- Interactive map of Gmina Nurzec-Stacja
- Coordinates (Nurzec-Stacja): 52°27′47″N 23°5′14″E﻿ / ﻿52.46306°N 23.08722°E
- Country: Poland
- Voivodeship: Podlaskie
- County: Siemiatycze
- Seat: Nurzec-Stacja

Area
- • Total: 214.96 km^{2} (83.00 sq mi)

Population (2006)
- • Total: 4,460
- • Density: 20.7/km^{2} (53.7/sq mi)

= Gmina Nurzec-Stacja =

Gmina Nurzec-Stacja is a rural gmina (administrative district) in Siemiatycze County, Podlaskie Voivodeship, in north-eastern Poland, on the border with Belarus.

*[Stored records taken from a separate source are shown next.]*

Set: Gsk3a KO mouse GSE27395 sample 1805
Species: Mus musculus
Database: Enrichr library Gene Perturbations from GEO
Study: GSE27395
Set type: genes differentially expressed after knockdown, knockout, mutation or overexpression of the named gene
Resource: http://www.ncbi.nlm.nih.gov/geo/

Up-regulated or higher (254):
Apobec3, Mt1, Prr13, Mreg, Fat1, 2410006H16Rik, Snhg8, Mif, 4933438K21Rik, Rplp1, Ppia, Eef2, Acot1, Tomm5, Rpl26, Mthfd1, Ahcy, Mkrn1, Eif3g, Eif3d, Ppp2r1a, Nhp2, Rpl19, Dnajb11, Degs1,
Ndufv1, Lamtor1, Eif3f, Mrps18b, Rps18, Krtcap2, Rps4x, Gstp1, Hexa, Pou5f1, Akap12, Naca, Gpi1, Rps26, Rps5, Ndufv3, Rpl23a, Tuba1b, Cggbp1, Rpl3, Zrsr2-ps1, Dnajc8, Mdh2, Gm19579, Arf6,
Pomp, 2010204K13Rik, Rps14, Odc1, Ybx3, Hspd1, Ung, Col4a2, Tfdp1, Rpl36al, Rpl36a, Bloc1s2, S100a11, Cdca8, Atp5mj, D2Ertd173e, Pttg1, Polr2b, AA645497, Rpl31-ps12, Atp5mc3, Rpl32, Ddit4, Hprt1, Dynll1, Ccn2,
Ldha, Cct2, Rpl27, Idi1, Nop53, Snx3, Upp1, Srp19, Dhcr7, Eif3k, Morf4l1-ps1, Rpl10a, Ddb1, Rbmxl1, Gm10709, Hdgf, Mcm7, Rpl24, Gm7536, Rps8, Hmga1b, Eef1a1, Ndufc2, Ptma, Nfyb,
Chchd4, Esrp1, Gm16374, Taf5l, Sap18b, Rpl17-ps10, Lamp1, Rtca, Tcp1, D030056L22Rik, Mybbp1a, Rsl24d1, Mcts2, D2Ertd93e, Pcbp1, Tdh, Rps29, LOC100503055, LOC100505168, Atp5f1a, Rbx1, Dnmt3b, Rpl37a, Rack1, Rpl34,
Ruvbl2, Rpl23, Ss18l2, F3, Slc25a3, Srsf5, Hspb1, Gm10221, Bnip3, Gldc, Ranbp1, Hsp90ab1, Rpl27a, Clta, Uba52, Pgk1, Ywhah, Lsm3, Rps7, Rrs1, Rps18-ps6, Gm12508, Gapdh, Emg1, Gm9790,
Lmnb1, H2ac23, Cdv3, Rpl18a, F2rl1, Fbl, Cox6b1, Epcam, Laptm4a, Tmsb10, Dcaf13, Rnf187, Dnmt1, Klhl13, Trim6, Cdk8, Set, Mt2, Rpl7, Rragc, Txnrd1, Rpl28, Mrps30, Rps6-ps4, Rpsa,
Prpf8, Sec61g, Snrpd2, Zmat3, Impact, Tdg, Gm8225, Vdac1, Psmc3, Rpl5, Tomm34, Sf1, Pkm, Myl6, Gm12481, LOC630855, Pabpc4, Trim28, Rpl36, Rbbp7, Mdm2, Rps3a1, Atp5f1d, Rps28, Vdac2,
Cox7a2, Fst, Psmb2, BB182297, Erdr1x, Cox5b, U2af1, Uba1, Rpl41, Atox1, Ppm1g, GM19420, Psmd14, Tipin, Ndufs6, Senp3, Nfyc, Rpl7a, Gar1, Trp53inp1, Zranb2, Basp1, Mrpl16, Cd81, Pdpn,
Supt16, Cct7, Hmox1, Ubxn1, Elp2, Dad1, Prmt1, Rpl38, Midn, Tubb5, Stk24, Krt18, Psmb5, Timm23, Klf10, H3f5, Golga7, Peg10, Gm5643, Rplp2, Hnrnph2, Rpl14, Fau, Phf5a, Ppp1cc,
Pgam1, Fen1, Rpl21

Down-regulated or lower (346):
1110038B12Rik, 1700123O20Rik, 2500002B13Rik, Abracl, Acvr2a, Adam9, Adrm1, AF067061, Aimp1, Ajuba, Akr1b1, Amotl2, Ampd2, Ankrd13a, Anp32a, Ap2m1, Asah1, Asns, Atp11b, Atp5f1e, Atp5if1, Atp5pb, Atp5pf, Atp5po, Atp6ap2,
Atp6v0d1, Atp6v1f, AU018091, B2m, Bag6, Bend3, Birc5, Bnip3l, Brk1, Btf3, Btf3l4, Bud31, Ca2, Cacybp, Calm1, Calm2, Casc3, Cbfb, Ccdc43, Cct4, Cct5, Cct6a, Cdc5l, Cdk1, Cdkn1b,
Cenph, Cetn3, Cfdp1, Cfl1, Chchd10, Ciao2a, Cks1b, Cks2, Clk1, Clstn1, Clu, Cnbp, Cops2, Cox5a, Crabp1, Cripto, Csrnp2, Cth, Cwc15, Dancr, Dbf4, Ddx21, Dek, Dnaja1, Dnajb9,
Dse, Dstn, Eef1b2, Egr1, Eif1, Eif1a, Eif1ad, Emc2, Ep300, Eras, Erh, Esco2, Ets2, Exosc8, Ezh2, Fbxo11, Fem1c, Fkbp3, Fmnl2, Fnip2, Fth1, Ftl1, Fxyd6, Gadd45a, Glrx3,
Gm10268, Gm10269, Gm11847, Gm12191, GM19586, GM20249, Gm2710, Gm3150, Gm3373, GM3601, Gm4076, Gm5805, Gm6788, Gmnn, Gng10, Gng5, Gnl2, Gpc4, Gsk3a, Gsta4, H2az1, Hars1, Haus3, Hdac2, Hint2,
Hk2, Hmces, Hmgb1, Hmgb2, Hmgn2-ps1, Hnrnpa0, Hnrnpa3, Hnrnpul1, Hormad1, Hspa8, Icmt, Ifi30, Ifitm1, Ifitm2, Ifrd1, Ik, Ippk, Ireb2, Ivns1abp, Jpt2, Kctd6, Kdm3a, Kif22, Klf4, Kpna2,
Krtdap, Lbr, Lefty2, Lgals1, Lin28a, Llph, LOC100044627, LOC100045848, LOC100503721, LOC100504949, LOC100505062, LOC106740, Lsm5, Lyrm4, Mad2l1, Maf1, Magoh, Mak16, Mcl1, Meioc, Mier3, Mix23, Mmachc, Morc1, Mrpl13,
Mrpl32, Mymx, Naa20, Naa50, Nanog, Nap1l4, Ndufa1, Ndufa12, Ndufa2, Ndufaf2, Ndufb10, Ndufb5, Nedd8, Nefh, Nfu1, Nlk, Nme2, Noct, Nop56, Nopchap1, Nr0b1, Nucleolin, Nudt3, Nudt4, Ooep,
Paip2, Pam16, Park7, Pawr, Pcbp2, Pcnp, Pcolce, Pfdn5, Pfn1, Pgrmc1, Phf13, Pitrm1, Piwil2, Plrg1, Pltp, Pnp, Rpa2, Polr1c, Polr2h, Ppp1ca, Ppp2r2a, Prc1, Prl2c3, Pros1, Psip1,
Psmb4, Psmc4, Psmd8, Pttg1ip, Rad1, Rapgef2, Rbis, Rbm7, Rbms1, Rbpj, Rc3h1, Rfwd3, Rgs19, Rheb, Rnaseh2b, Rpl17, Rpl22l1, Rpl35, Rpl35a, Rpl39-ps1, Rpl4, Rpl6, Rps12, Rps12-ps24, Rps24,
Rps25, Rps27l, Rtraf, Rybp, S100a10, Sap30, Sat1, Sdhd, Selenoh, Sem1, Serbp1, Sfr1, Sfxn3, Sgf29, Spp1, Shcbp1, Sinhcaf, Skp1, Slc25a4, Slc2a1, Slc35e1, Slc38a4, Slc3a2, Slc71a2, Slc7a3,
Smim14, Smim15, Smtnl2, Snhg1, Snhg14, Snhg6, Snrnp27, Snrpb2, Snrpd1, Snrpf, Snrpn, Acat2, Socs3, Sox2, Spink1, Srpk1, Srsf3, Ssb, St13, Stmn1, Sub1, Sugt1, Sumo1, Swi5, Tab2,
Tasor, Tbrg1, Tceal9, Tcstv2c, Tent4b, Tex10, Tex30, Thoc7, Thumpd1, Tial1, Tma7, Tmbim6, Tmco1, Tmem126a, Tmem256, Tmod1, Tmsb4x, Tmx2, Tpm4, Trap1a, Trappc8, Trim59, Tsc22d1, Tubb2a, Tubb2b,
Txn1, Txndc17, Ube2a, Ube2c, Ube2e1, Uchl3, Uqcrb, Uqcrc2, Uqcrfs1, Urah, Urod, Vbp1, Vcl, Vim, Ywhaz, Zbtb11, Zbtb44, Zfp280b, Zfp36l1, Zfp960, Zscan26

Its seat is the village of Nurzec-Stacja, which lies approximately 16 km east of Siemiatycze and 73 km south of the regional capital Białystok.

The gmina covers an area of 214.96 km2, and as of 2006 its total population is 4,460.

==Villages==
Gmina Nurzec-Stacja contains the villages and settlements of Anusin, Augustynka, Borysowszczyzna, Chanie, Chursy, Dąbrowa Leśna, Gajówka, Grabarka, Grabarka-Klasztor, Klukowicze, Klukowicze-Kolonia, Litwinowicze, Moszczona Pańska, Nurczyk, Nurczyk-Kolonia, Nurzec, Nurzec-Kisielewo, Nurzec-Kolonia, Nurzec-Stacja, Piszczatka, Siemichocze, Sokóle, Stołbce, Sycze, Szumiłówka, Tartak, Telatycze, Tymianka, Wakułowicze, Werpol, Wólka Nurzecka, Wyczółki, Zabłocie, Zalesie and Żerczyce.

==Neighbouring gminas==
Gmina Nurzec-Stacja is bordered by the gminas of Czeremcha, Mielnik, Milejczyce and Siemiatycze. It also borders Belarus.